Organism: Rattus norvegicus
Source: Alliance of Genome Resources disease annotations
Evidence codes: IDA direct assay; IEA electronic annotation; IEP expression pattern

Associated genes (15):
- Actl6a (actin-like 6A): marker, IEP PMID:23677776
- Actl6b (actin-like 6B): marker, IEP PMID:23677776
- Apex1 (apurinic/apyrimidinic endodeoxyribonuclease 1): implicated via orthology, IEA based on APEX1 (Hsa)
- Fkbp8 (FKBP prolyl isomerase 8): implicated via orthology, IEA based on Fkbp8 (Mmu)
- Gli1 (GLI family zinc finger 1): marker via orthology, IEA based on GLI1 (Hsa)
- Gli2 (GLI family zinc finger 2): implicated via orthology, IEA based on GLI2 (Hsa)
- Mthfd1 (methylenetetrahydrofolate dehydrogenase, cyclohydrolase and formyltetrahydrofolate synthetase 1): implicated via orthology, IEA based on MTHFD1 (Hsa)
- Mthfr (methylenetetrahydrofolate reductase): implicated via orthology, IEA based on MTHFR (Hsa)
- Mtr (5-methyltetrahydrofolate-homocysteine methyltransferase): implicated via orthology, IEA based on MTR (Hsa)
- Mtrr (5-methyltetrahydrofolate-homocysteine methyltransferase reductase): implicated via orthology, IEA based on MTRR (Hsa)
- Ptch1 (patched 1): marker via orthology, IEA based on PTCH1 (Hsa)
- Rnf2 (ring finger protein 2): marker, IEP PMID:20515739
- Runx1 (RUNX family transcription factor 1): implicated, IDA PMID:26172505
- Suz12 (SUZ12 polycomb repressive complex 2 subunit): marker, IEP PMID:20515739
- Zic3 (Zic family zinc finger 3): implicated via orthology, IEA based on zic3 (Dre)

Further genes annotated to more specific terms (5):
Notch3 Slc2a1 Tmem67 Vangl1 Zbtb16

Disease: spina bifida
A neural tube defect that is characterized by incomplete closing of the spine and membranes around the spinal cord during early development.
Identifier: DOID:0080016
Synonyms: cleft spine; open spine; rachischises; rachischisis; schistorrhachis; Spina Bifidas
Parent terms: is a neural tube defect
Child terms with annotated genes: myelomeningocele (1); meningocele (4)
microRNA set: inflammatory cell apoptotic process (GO:0006925)
Species: Mus musculus
Database: miEAA, GO Annotations indirect mature

microRNAs (5):
- mmu-miR-125a-5p
- mmu-miR-146a-5p
- mmu-miR-21a-5p
- mmu-miR-23a-3p
- mmu-miR-23b-3p
Compound: RACEPINEPHRINE
Species: Homo sapiens
Database: DGIdb

Targets (7):
- ADRA2B (adrenoceptor alpha 2B): agonist; GuideToPharmacology
- ADRA2C (adrenoceptor alpha 2C): agonist; GuideToPharmacology
- ADRB1 (adrenoceptor beta 1): agonist; GuideToPharmacology
- ADRB3 (adrenoceptor beta 3): agonist; GuideToPharmacology
- DRD1 (dopamine receptor D1): DTC
- MAPT (microtubule associated protein tau): DTC
- POLK (DNA polymerase kappa): DTC
Organism: Homo sapiens
Source: ChEA3, ARCHS4 co-expression library
Content: the 300 genes whose expression follows the factor's most closely across public RNA-seq samples

Co-expressed genes (300):
FBL, TSPY14P, PSMD8, TIMM13, CROCCP2, RPL17P41, SEC13, PSPHP1, POP7, CHCHD2, RPL35A, POLR2L, MRPL11, PSMA7, JAGN1, TRMT112, ADRM1, SSR2, YIF1A, TOMM22, ANAPC11, PSMB7, COMMD5, DNLZ, PSMD4,
SLCO1B7, GADD45GIP1, PQBP1, COX5A, BRK1, RPL36, PSMC2, PRELID1, ABT1, PPP1CA, TCP1, RPS26P54, GRWD1, PDRG1, PSPH, SNRPB, PSMB1, AURKAIP1, MDH2, RPL32, ATP5F1B, RPS26P55, SNU13, MRPL21, PFDN2,
LMAN2, NDUFA11, NSUN5, RPS5, RPL15, UQCRC1, OR51V1, HSD17B10, NUDC, ATP5PO, TMEM258, COX4I1, TRAPPC2L, ATP6V0B, JMJD4, OR51B6, HDHD5, RPS21, BRMS1, NME1, TOMM5, MRPL2, EDF1, LSM4, UQCRQ,
TOMM7, C1QBP, THAP7, TIMM17B, POLR2E, TBCA, NDUFAB1, MRPL24, SNX17, LSM2, TXN2, ITPA, GAR1, SF3B5, COPE, NUBP2, LRRC69, SELENOM, TBCAP1, STOML2, RPS14, MRPL52, NR2C2AP, TIMM8B, MRPL49,
MRPL51, APRT, RPS23, CLTA, CYB561D1, AKIRIN1, SLC3A2, ATP6V1F, EMC6, RPS28, RPL36A, GRPEL1, PSMD13, MRPS24, MRPL20, TUFM, NDUFB11, RPS15, NDUFA13, MRPL17, RPL18, MLF2, ROMO1, DDX49, RBM4,
COX6B1, SCYL3, MRPS26, YIPF2, RAN, EMG1, WDR18, TMEM161A, DDT, COPS6, UBXN1, SNRPD3, RPS19, POLR2F, PHB1, SSNA1, DOLPP1, SERF2, NTMT1, MPV17L2, RPS19BP1, PSMC3, FAU, EIF4EBP1, COXFA4,
ARF1, RNF113A, CHMP5, MEA1, RPS27A, UBA52, TMX2, NOP10, COX5B, TRAPPC3, RPS10, EIF6, DRG1, PCMT1, ALG3, EXOSC3, SLC35A2, MRPS12, CREB3, LSM3, MRPL43, PHPT1, MRPL41, RPL37A, THAP3,
IMP3, SELENOS, ATP5F1A, NOL7, UBE2L3, MYDGF, SNRPD2, RPL23AP19, NDUFV1, SLC25A38, NAA10, COPS3, ATP5ME, ELOF1, RBM8A, RPLP1, RPL27A, CHCHD1, CNPY2, NLE1, CCT3, CCT2, AIP, PSMB2, EIF3G,
ALKBH7, DYNC1LI1, ATG101, TMEM208, RPLP2, RCE1, NDUFS5, PSMD14, MINK1, SMIM20, POMP, LYPLA2, RPL10, TIMM10, LSM10, CIAO2B, UFD1, LDLRAD2, MANBAL, ATP5MG, PRMT1, HSPBP1, RNF185, ECI1, NDUFB4,
PUF60, ARHGEF12, PSMC1, UQCRFS1, MRPS34, PSMA4, TMED9, NDUFS3, SLC25A11, CHCHD4, TSSC4, TOMM6, TMEM11, EIF3F, LENG1, NDUFA8, POLE4, OXSM, MRPL54, EIF3K, NDUFB10, UBL5, INTS11, NOB1, NDUFB8,
NHP2, MTFP1, UQCR11, PSMB3, MTND5P33, PSMA5, CISD2, UQCR10, RNF181, COX7A2L, POLR3H, MRPS21, SRRM2, TMEM223, MEAF6, FDX2, TIMM17A, CIMIP2A, MACF1, CCT4, RPS3, SLC25A48, SNRPF, ELOB, HCCS,
COX8A, SFT2D2, GNG5, AP2S1, COX6A1, PEF1, SDHAF2, LSM7, NDUFA6, ADSL, COX14, CCDC107, DNPH1, ILF2, MRPL38, RITA1, PPP4C, SZT2, MRFAP1, NDUFB6, MED8, EIF3I, SARS1, TBCB, MRPL12

Transcription factor: BRF2 (BRF2 general transcription factor IIIB subunit)
microRNA set: GO0030534 adult behavior
Species: Rattus norvegicus
Database: miEAA, miRWalk GO mature

microRNAs (1):
rno-miR-34a-5p
GO term: response to hepatocyte growth factor
Species: Rattus norvegicus
Database: Gene Ontology annotations
Description: Any process that results in a change in state or activity of a cell or an organism (in terms of movement, secretion, enzyme production, gene expression, etc.) as a result of a hepatocyte growth factor stimulus.
Identifier: GO:0035728
Synonyms: response to hepatocyte growth factor stimulus; response to HGF stimulus
Parent terms: is a response to growth factor
Child terms with annotated genes: cellular response to hepatocyte growth factor stimulus (19)
Aspect: biological process
Evidence codes: IEP expression pattern; IPI physical interaction; ISO sequence orthology

Genes annotated directly (5):
- Plau (plasminogen activator, urokinase): involved in, IEP PMID:21843593
- Errfi1 (ERBB receptor feedback inhibitor 1): acts upstream of or within, ISO
- Crk (CRK proto-oncogene, adaptor protein): involved in, IPI with Gab1 PMID:16187300
- Cdcp1 (CUB domain containing protein 1): acts upstream of or within, ISO
- Gab1 (GRB2-associated binding protein 1): involved in, IPI with Crk PMID:16187300

Further genes annotated to more specific terms (18):
Appl1, Appl2, Bcar1, Casr, Creb1, Crebbp, Cripto, Gclc, Gclm, Gsk3b, Hgf, Il10, Il6, Lgmn, Med1, Nrp1, Rela, Vil1
# actin-mediated cell contraction (GO:0070252)

Organism: Homo sapiens
Source: miEAA, GO Annotations indirect mature

microRNAs (125):
- hsa-miR-3167
- hsa-miR-219b-3p
- hsa-miR-129-5p
- hsa-miR-6514-3p
- hsa-miR-7158-3p
- hsa-miR-548x-3p
- hsa-miR-5193
- hsa-miR-1290
- hsa-miR-4684-5p
- hsa-miR-4790-3p
- hsa-miR-548j-3p
- hsa-miR-3165
- hsa-miR-203b-3p
- hsa-miR-4435
- hsa-miR-633
- hsa-miR-3160-5p
- hsa-miR-1272
- hsa-miR-186-3p
- hsa-miR-665
- hsa-miR-3202
- hsa-miR-631
- hsa-miR-660-3p
- hsa-miR-6747-3p
- hsa-miR-6884-5p
- hsa-miR-24-1-5p
- hsa-miR-125a-3p
- hsa-miR-4485-5p
- hsa-miR-1322
- hsa-miR-7160-5p
- hsa-miR-1-3p
- hsa-miR-1250-3p
- hsa-miR-6808-5p
- hsa-miR-4722-5p
- hsa-miR-501-3p
- hsa-miR-4695-5p
- hsa-miR-8070
- hsa-miR-485-5p
- hsa-miR-3675-3p
- hsa-miR-4768-5p
- hsa-miR-764
- hsa-miR-6821-3p
- hsa-miR-876-5p
- hsa-miR-548am-3p
- hsa-miR-6079
- hsa-miR-548c-3p
- hsa-miR-651-3p
- hsa-miR-24-2-5p
- hsa-miR-4680-5p
- hsa-miR-4768-3p
- hsa-miR-4478
- hsa-miR-4434
- hsa-miR-588
- hsa-miR-640
- hsa-miR-548s
- hsa-miR-383-3p
- hsa-miR-6873-3p
- hsa-miR-5690
- hsa-miR-767-5p
- hsa-miR-3664-3p
- hsa-miR-940
- hsa-miR-302f
- hsa-miR-6847-3p
- hsa-miR-512-5p
- hsa-miR-548aj-3p
- hsa-miR-6131
- hsa-miR-4433a-3p
- hsa-miR-548x-5p
- hsa-miR-7850-5p
- hsa-miR-548ah-3p
- hsa-miR-6771-3p
- hsa-miR-4701-5p
- hsa-miR-4284
- hsa-miR-5703
- hsa-miR-4531
- hsa-miR-150-5p
- hsa-miR-548f-5p
- hsa-miR-548aq-3p
- hsa-miR-1827
- hsa-miR-510-5p
- hsa-miR-548aw
- hsa-miR-4533
- hsa-miR-548ae-3p
- hsa-miR-4755-3p
- hsa-miR-5004-3p
- hsa-miR-3663-5p
- hsa-miR-3140-3p
- hsa-miR-548aj-5p
- hsa-miR-4635
- hsa-miR-514b-3p
- hsa-miR-3119
- hsa-miR-363-3p
- hsa-miR-3934-5p
- hsa-miR-6811-3p
- hsa-miR-378a-5p
- hsa-miR-548g-5p
- hsa-miR-3187-3p
- hsa-miR-4516
- hsa-miR-130b-5p
- hsa-miR-502-3p
- hsa-miR-7110-3p
- hsa-miR-1468-3p
- hsa-miR-888-5p
- hsa-miR-8071
- hsa-miR-3929
- hsa-miR-5693
- hsa-miR-6790-3p
- hsa-miR-3149
- hsa-miR-514a-3p
- hsa-miR-6759-3p
- hsa-miR-4802-3p
- hsa-miR-6817-3p
- hsa-miR-6880-5p
- hsa-miR-5195-5p
- hsa-miR-24-3p
- hsa-miR-6893-5p
- hsa-miR-214-5p
- hsa-miR-4753-3p
- hsa-miR-153-5p
- hsa-miR-3661
- hsa-miR-4649-3p
- hsa-miR-3913-3p
- hsa-miR-7977
- hsa-miR-489-3p
- hsa-miR-483-3p
- hsa-miR-6833-3p
Organism: Homo sapiens
Source: Harmonizome dataset Pathway Commons Protein-Protein Interactions
Set type: interacting protein
Association: protein-protein associations from low-throughput or high-throughput protein-protein interaction data
Measurement: association by data aggregation

Genes (357):
MTA2, ELMO2, PSMC3, GNAL, CCT7, CARS1, IMPDH2, ERLIN1, IKBKB, XRCC6, PLOD1, STAT3, CLTC, DNM1L, IDH2, GNAS, MCM2, ATP2B2, XPO7, KIF5B, CAP1, IPO5, GNAI3, PRR4, SYNCRIP,
UBC, UBA1, TRAP1, PDHA1, OTULINL, ACLY, TUBB1, DHX9, PPA2, CYRIA, DNM1, ALDH1L2, ATP1A4, GRK3, MAPK1, ACTN1, CUL4B, NCAPG, PFKP, NEK9, SEC23B, CUL4A, FAF2, DPYSL2, ATAD1,
DDOST, TUBAL3, FAR1, PRMT5, HARS1, PABPC3, SART3, COPG1, AHCY, CCT6A, AP3B1, SUN2, TRIP13, EIF3D, ATP1A2, RNH1, ARHGAP4, AP2B1, ERLIN2, AFG3L2, GNA13, GFPT1, LRPPRC, ATG7, PHGDH,
PSMC6, TIMM50, ALDH2, ERGIC3, SERPINH1, LCP1, ATP2A3, ATP6V1B2, MOGS, PPP1CC, EIF4A1, SLC3A2, PSMC5, UBE3C, IARS1, NSF, ATAD3C, LARS1, RPS6KA2, KCTD12, BABAM2, VDAC2, CTPS2, CPSF6, HNRNPM,
SRPRA, SCCPDH, RNPEP, PLS1, CSE1L, SLC25A13, ABCD1, NRDC, ATP1A3, COPE, NCSTN, MYO1E, USP15, MSH2, PLAA, CSDE1, DCTN2, SDHA, M6PR, GALK1, SMYD1, ACOT8, PSMD11, XPO1, GMPS,
FASN, CYFIP1, ATP5F1B, LPCAT2, CSTF3, FKBP8, ESYT1, KHSRP, PRKCD, HSP90AB1, ATP2A1, IPO7, TECR, HSPD1, CNOT3, RPS6KA1, DHCR24, CCT8, SLC25A12, EIF4G1, GNAI2, CCT5, ZMPSTE24, TNPO1, VPS35,
PCBP1, GRK2, ATP4A, CARD9, PPT1, CYRIB, BAG6, PCBP2, PDHB, HEATR3, DNAJC9, DNAJA1, PSMD7, PLS3, MARS1, ACTG1, NCKAP1L, PRMT1, EIF3H, GFPT2, TMPO, AARS1, DNM3, PSMD13, WASHC5,
VCP, TUFM, BUB3, NONO, PRKDC, COPB2, ESYT2, RBBP4, ATP2B1, COPG2, DNAJA2, ACTG2, ATP2A2, RPS6KA3, SCYL1, OPLAH, TNPO2, CNOT10, CDC37, MCM4, PSMC4, PSMD6, IMMT, CAT, RRM1,
EEF1D, DARS1, SCFD2, SURF4, EEF1G, VARS1, SLC7A5, ITGB2, CANX, PRKACB, DLST, PPP2R2A, PDIA6, CCT2, SERPINB8, CLGN, PABPC1, GARS1, SH3BP1, HSP90AA2P, TUBB8, CNOT11, PSMD14, ACTN2, PRKAG1,
DYNC1I2, PSMD2, MYH9, KIF5C, PSMD12, MCM6, CAPZA1, XRCC5, TPP1, PABPC4, TUBB3, HSP90AB4P, OGDH, ARHGEF2, COLGALT1, KPNB1, IDH1, ATP2B4, SLC25A24, CAPN2, HNRNPR, IPO8, RPLP0, PAICS, SUMO1,
PPP2CB, KTN1, DHCR7, XPO4, TUBB4A, ATP6V1H, KARS1, ATAD3A, CYFIP2, MYO1F, GART, ATP1A1, IKBKG, ARHGEF7, HSP90AA1, EIF4A2, DNM2, HADHA, EEF2, CHI3L1, HSP90B1, LPCAT1, HNRNPD, HNRNPH1, KIF5A,
SLC1A5, SMARCB1, DYNC1LI2, XPOT, SCAMP3, PFKL, EIF3B, CAND1, LRRC8C, CTPS1, AGPAT5, GNAT3, NOMO1, ILKAP, GNA12, TARS1, EIF3F, SFXN3, COPA, PSMD3, IKBIP, ALAD, IPO9, HADHB, NDUFS1,
LANCL1, RARS1, ATL3, FDFT1, HAT1, PPP1CA, HSPA9, QARS, SQOR, EIF4G3, ACTN3, BZW2, EXOC5, SF3A1, PLIN3, NIBAN1, AIMP1, CORO7, UBA7, COPB1, PSMD1, CCT3, ZWILCH, EFTUD2, ACTN4,
DOCK8, ALDH18A1, PPP1CB, CAMK2D, AP1B1, OLA1, KLC1, UQCRC2, DHX15, POLD1, WDR77, ATP2B3, ATXN10, CPT1A, CKAP4, PRKACA, MDM2, SEC63, TRIM28, DDB1, STXBP2, HSP90AA4P, ADK, NUCLEOLIN, ATP6V1A,
APEH, PDCD6IP, LMAN2, HSP90AB2P, GNAO1, XRCC4, PTK2B

Set: OGDHL
oxoglutarate dehydrogenase-like.  (NCBI Entrez Gene Database, 55753)
Link: http://www.ncbi.nlm.nih.gov/gene/55753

■ ■ ■

**WORK TASK**: Above are the records. Print exactly, and only, the lines from the line with "- hsa-miR-548f-5p" to the line with "- hsa-miR-548g-5p", both inclusive.

**THE COMPLETED TASK**:
- hsa-miR-548f-5p
- hsa-miR-548aq-3p
- hsa-miR-1827
- hsa-miR-510-5p
- hsa-miR-548aw
- hsa-miR-4533
- hsa-miR-548ae-3p
- hsa-miR-4755-3p
- hsa-miR-5004-3p
- hsa-miR-3663-5p
- hsa-miR-3140-3p
- hsa-miR-548aj-5p
- hsa-miR-4635
- hsa-miR-514b-3p
- hsa-miR-3119
- hsa-miR-363-3p
- hsa-miR-3934-5p
- hsa-miR-6811-3p
- hsa-miR-378a-5p
- hsa-miR-548g-5p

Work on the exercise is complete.